A portion of Overstreet’s nomination for the Governor’s Arts Award reads: “The significance of this piece as a national icon of the Civil Rights Movement cannot be underestimated — and it was created by an artist from Mississippi.”
Other famed Overstreet social pieces include “Strange Fruit,” an oil canvas painting he created in response a horrendous lynching, as well as Billie Holiday’s song of the same name.
“I felt the most ridiculous anger I’ve ever felt, seeing this innocent kid they had maimed and disfigured and the neck was stretched. That photograph and the Billie Holiday song was probably what brought the painting together for me,” Overstreet said in an interview with Kenkeleba House of New York.
In 1963, Overstreet painted “Birmingham Bombing” after four young girls were killed in Birmingham by Ku Klux Klan members who bombed 16th Street Baptist Church.
“Joe Overstreet probably could not have done the kind of work he was doing during the Civil Rights era had he stayed in Mississippi,” said Jochen Wierich, curator at the Mississippi Museum of Art, which nominated Overstreet for the Governor’s Award. “In other words, he is a Mississippian who had to leave the state to really find his calling. But, by doing so, he has been a messenger for Mississippi in the world. His work is now exhibited not only in the United States but also across the world.”
Wierich was introduced to Overstreet’s work while doing research for the Mississippi Museum of Art’s bicentennial exhibition “Picturing Mississippi, 1817-2017: Land of Plenty, Pain, and Promise.”

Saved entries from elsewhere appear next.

42. Isotetradecanoyl-lipoteichoic acid synthesis n=24 unlinked D-alanine substituted
   24 D-alanine + 24 ATP + Isotetradecanoyllipoteichoic acid (n=24), linked, unsubstituted => 24 AMP + 24 Water + Isotetradecanoyllipoteichoic acid (n=24), linked, D-alanine substituted + 24 Diphosphate  (cytosol)
   Genes: SPMLV016_RS09715
   MetaNetX MNXR28778

43. Isopentadecanoyl-lipoteichoic acid synthesis n=24 unlinked D-alanine substituted
   24 D-alanine + 24 ATP + Isopentadecanoyllipoteichoic acid (n=24), linked, unsubstituted => 24 AMP + 24 Water + Isopentadecanoyllipoteichoic acid (n=24), linked, D-alanine substituted + 24 Diphosphate  (cytosol)
   Genes: SPMLV016_RS09715
   MetaNetX MNXR28779

44. Isohexadecanoyl-lipoteichoic acid synthesis n=24 unlinked D-alanine substituted
   24 D-alanine + 24 ATP + Isohexadecanoyllipoteichoic acid (n=24), linked, unsubstituted => 24 AMP + 24 Water + Isohexadecanoyllipoteichoic acid (n=24), linked, D-alanine substituted + 24 Diphosphate  (cytosol)
   Genes: SPMLV016_RS09715
   MetaNetX MNXR28781

45. UDP-N-acetylenolpyruvoylglucosamine reductase, EC 1.1.1.158
   proton + Nicotinamide adenine dinucleotide phosphate - reduced + UDP-N-acetyl-3-O-(1-carboxyvinyl)-D-glucosamine => Nicotinamide adenine dinucleotide phosphate + UDP-N-acetylmuramate  (cytosol)
   Genes: SPMLV016_RS08920
   MetaNetX MNXR55988

46. UDP-N-acetylmuramoyl-L-alanine synthetase, EC 6.3.2.8
   L-alanine + ATP + UDP-N-acetylmuramate => ADP + proton + hydrogenphosphate + UDP-N-acetylmuramoyl-L-alanine  (cytosol)
   Genes: SPMLV016_RS06690
   MetaNetX MNXR55986

47. UDP-N-acetylmuramoyl-L-alanyl-D-glutamate synthetase, EC 6.3.2.9
   ATP + D-Glutamate + UDP-N-acetylmuramoyl-L-alanine => ADP + proton + hydrogenphosphate + UDP-N-acetylmuramoyl-L-alanyl-D-glutamate  (cytosol)
   Genes: SPMLV016_RS06885
   MetaNetX MNXR5205

48. UDP-N-acetylmuramoyl-L-alanyl-D-glutamyl-meso-2,6-diaminopimelate synthetase, EC 6.3.2.13
   meso-2,6-Diaminoheptanedioate + ATP + UDP-N-acetylmuramoyl-L-alanyl-D-glutamate => ADP + proton + hydrogenphosphate + UDP-N-acetylmuramoyl-L-alanyl-D-gamma-glutamyl-meso-2,6-diaminopimelate  (cytosol)
   MetaNetX MNXR5186

49. UDP-N-acetylmuramoyl-L-alanyl-D-glutamyl-meso-2,6-diaminopimeloyl-D-alanyl-D-alanine synthetase, EC 6.3.2.15
   D-Alanyl-D-alanine + ATP + UDP-N-acetylmuramoyl-L-alanyl-D-gamma-glutamyl-meso-2,6-diaminopimelate => ADP + proton + hydrogenphosphate + UDP-N-acetylmuramoyl-L-alanyl-D-glutamyl-meso-2,6-diaminopimeloyl-D-alanyl-D-alanine  (cytosol)
   MetaNetX MNXR5251

50. Undecaprenyl diphosphate synthase, EC 2.5.1.31
   Farnesyl diphosphate + 8 Isopentenyl diphosphate => 8 Diphosphate + Undecaprenyl diphosphate  (cytosol)
   Genes: SPMLV016_RS10855
   MetaNetX MNXR55990

51. URFGTT, EC 2.1.1.-
   2-Octaprenyl-6-methoxy-1,4-benzoquinone + S-Adenosyl-L-methionine => 2-Octaprenyl-3-methyl-6-methoxy-1,4-benzoquinone + S-Adenosyl-L-homocysteine + proton  (cytosol)
   MetaNetX MNXR56039

Genes: SPMLV016_RS09730, SPMLV016_RS09725, SPMLV016_RS09720, SPMLV016_RS09715, 453366.3.724_5_4.peg, SPMLV016_RS14650, SPMLV016_RS07500, SPMLV016_RS13335, SPMLV016_RS12575, SPMLV016_RS13460, SPMLV016_RS14185, SPMLV016_RS12690, 453366.3.337_3.peg, SPMLV016_RS06890, SPMLV016_RS06885, SPMLV016_RS06690, SPMLV016_RS08920, SPMLV016_RS10855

“I was amazed when I learned that this artist, who was born in Mississippi, played such an important part in making civil rights a subject in art,” Wierich said. “I think that there are very few artists from Mississippi who have such a long and distinguished career and who are still virtually unknown in this state. Black people simply did not see a future for themselves here. He carved out a fabulous career for himself.”
Though Overstreet has lived in cities that laud themselves as cultural epicenters, he still credits the land of his birth for the heavy impression it left on his works.

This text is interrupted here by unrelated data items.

One subsystem of Path2Models BMID000000142386, a genome-scale metabolic model of Serratia sp. AS13: 16 reactions and 22 genes.
The model assigns no subsystems; reactions are grouped by the KEGG pathway of their KEGG reaction. Arrows are two-way because the pipeline did not curate directions.

1. L-Glutamate:ammonia ligase (ADP-forming), EC 6.3.1.2
   H(+) + L-glutamine zwitterion + ADP + phosphate <-> NH4(+) + ATP + L-glutamate  (intracellular)
   Genes: SerAS13_4967 or SerAS13_4243
   KEGG R00253

2. L-Glutamate:NADP+ oxidoreductase (transaminating), EC 1.4.1.13
   H(+) + 2-oxoglutarate + L-glutamine zwitterion + NADPH <-> NADP(+) + 2 L-glutamate  (intracellular)
   Genes: SerAS13_4450 or SerAS13_4451 or SerAS13_2455 or SerAS13_4794 or SerAS13_1194
   KEGG R00114

3. L-glutamate:NAD+ oxidoreductase (transaminating), EC 1.4.1.14
   H(+) + NADH(2-) + 2-oxoglutarate + L-glutamine zwitterion <-> NAD(+) + 2 L-glutamate  (intracellular)
   Genes: SerAS13_4450 or SerAS13_4451 or SerAS13_2455 or SerAS13_4794 or SerAS13_1194
   KEGG R00093

4. L-glutamate:NAD+ oxidoreductase (deaminating), EC 1.4.1.2, 1.4.1.3, 1.4.1.4
   H2O + NAD(+) + L-glutamate <-> H(+) + NADH(2-) + NH4(+) + 2-oxoglutarate  (intracellular)
   Genes: SerAS13_2455 or SerAS13_4794 or SerAS13_4450 or SerAS13_4451
   KEGG R00243

5. L-Glutamate:NADP+ oxidoreductase (deaminating), EC 1.4.1.13, 1.4.1.2, 1.4.1.3, 1.4.1.4
   H2O + NADP(+) + L-glutamate <-> H(+) + NH4(+) + 2-oxoglutarate + NADPH  (intracellular)
   Genes: SerAS13_2455 or SerAS13_4794 or SerAS13_4450 or SerAS13_4451
   KEGG R00248

6. NIRBD-RXN.c, EC 1.6.6.-, 1.7.1.4
   5 H(+) + 3 NADH(2-) + nitrite <-> NH4(+) + 2 H2O + 3 NAD(+)  (intracellular)
   Genes: SerAS13_2991 or SerAS13_4688 or SerAS13_4689
   KEGG R00787

7. nitrite:NAD+ oxidoreductase, EC 1.17.3.2, 1.7.1.1, 1.7.1.2
   H(+) + NADH(2-) + nitrate <-> nitrite + H2O + NAD(+)  (intracellular)
   Genes: SerAS13_2964 or SerAS13_2965 or SerAS13_2966 or SerAS13_2967 or SerAS13_2990 or SerAS13_3676 or SerAS13_3677
   KEGG R00794

8. nitrite:acceptor oxidoreductase, EC 1.7.99.4
   nitrite + H2O + an oxidized electron acceptor <-> nitrate + AH2  (intracellular)
   Genes: SerAS13_2964 or SerAS13_2965 or SerAS13_2966 or SerAS13_2967 or SerAS13_2990 or SerAS13_3676 or SerAS13_3677
   KEGG R00798

9. nitrite:ferredoxin oxidoreductase, EC 1.7.7.2
   nitrite + 2 oxidized ferredoxin + H2O <-> 2 reduced ferredoxin + nitrate  (intracellular)
   Genes: SerAS13_2964 or SerAS13_2965 or SerAS13_2966 or SerAS13_2967 or SerAS13_2990 or SerAS13_3676 or SerAS13_3677
   KEGG R00791

10. reduced ferredoxin:dinitrogen oxidoreductase (ATP-hydrolysing), EC 1.18.6.1
   8 H(+) + 8 reduced ferredoxin + 16 H2O + 16 ATP + dinitrogen <-> 2 NH4(+) + 8 oxidized ferredoxin + 16 ADP + 16 phosphate + H2  (intracellular)
   Genes: SerAS13_1209
   KEGG R05185

11. Ammonia:ferredoxin oxidoreductase, EC 1.7.7.1
   7 H(+) + nitrite + 6 reduced ferredoxin <-> NH4(+) + 6 oxidized ferredoxin + 2 H2O  (intracellular)
   Genes: SerAS13_2991 or SerAS13_4688 or SerAS13_4689
   KEGG R00790

12. Nitrite reductase (NAD(P)H), EC 1.7.1.4
   5 H(+) + nitrite + 3 NADPH <-> NH4(+) + 2 H2O + 3 NADP(+)  (intracellular)
   Genes: SerAS13_2991 or SerAS13_4688 or SerAS13_4689
   KEGG R00789

13. nitrite:NADP+ oxidoreductase, EC 1.7.1.1, 1.7.1.2, 1.7.1.3
   H(+) + nitrate + NADPH <-> nitrite + H2O + NADP(+)  (intracellular)
   Genes: SerAS13_2964 or SerAS13_2965 or SerAS13_2966 or SerAS13_2967 or SerAS13_2990 or SerAS13_3676 or SerAS13_3677
   KEGG R00796

14. ammonia:ferricytochrome-c oxidoreductase, EC 1.7.2.2
   6 H(+) + nitrite + 6 ferrocytochrome c <-> NH4(+) + 2 H2O + 6 ferricytochrome c  (intracellular)
   Genes: SerAS13_2991 or SerAS13_4688 or SerAS13_4689
   KEGG R05712

15. Reduced flavodoxin:dinitrogen oxidoreductase (ATP-hydrolysing), EC 1.19.6.1
   H2O + ATP + 6 a reduced flavodoxin + dinitrogen <-> 2 NH4(+) + 6 an oxidized flavodoxin + ADP + phosphate  (intracellular)
   Genes: SerAS13_1209
   KEGG R05186

16. carbonate hydro-lyase (carbon-dioxide-forming), EC 1.6.5.4, 4.2.1.1
   H(+) + bicarbonate <-> CO(2) + H2O  (intracellular)
   Genes: SerAS13_0260 or SerAS13_0501 or SerAS13_4205 or SerAS13_4527
   KEGG R00132, R10092

Genes: SerAS13_4450, SerAS13_4451, SerAS13_2455, SerAS13_4794, SerAS13_1194, SerAS13_4967, SerAS13_4243, SerAS13_2964, SerAS13_2965, SerAS13_2966, SerAS13_2967, SerAS13_2990, SerAS13_3676, SerAS13_3677, SerAS13_2991, SerAS13_4688, SerAS13_4689, SerAS13_0260, SerAS13_0501, SerAS13_4205, SerAS13_4527, SerAS13_1209

Subsystem: Nitrogen metabolism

“Even today in New York City, my screen paintings are absolutely based upon the porch around my grandmother’s house in Conehatta,” Overstreet said. “I think living there in the wilderness helped me to develop a clear sense of color, and from my upbringing and early experiences I have an appreciation of the land and the natural world.”
Today, Overstreet lives in New York City with his wife, Corrine, operating a gallery designed to exhibit young, up-and-coming artists.
“Mississippi is a beautiful place — the trees, the moss, the red clay; there are lovely butterflies, snakes. The landscape gave me a lot to look at, to paint. My work became more and more about nature, and less about figuration,” Overstreet said of his home state in The Hearing Eye: Jazz & Blues Influences in African American Visual Art.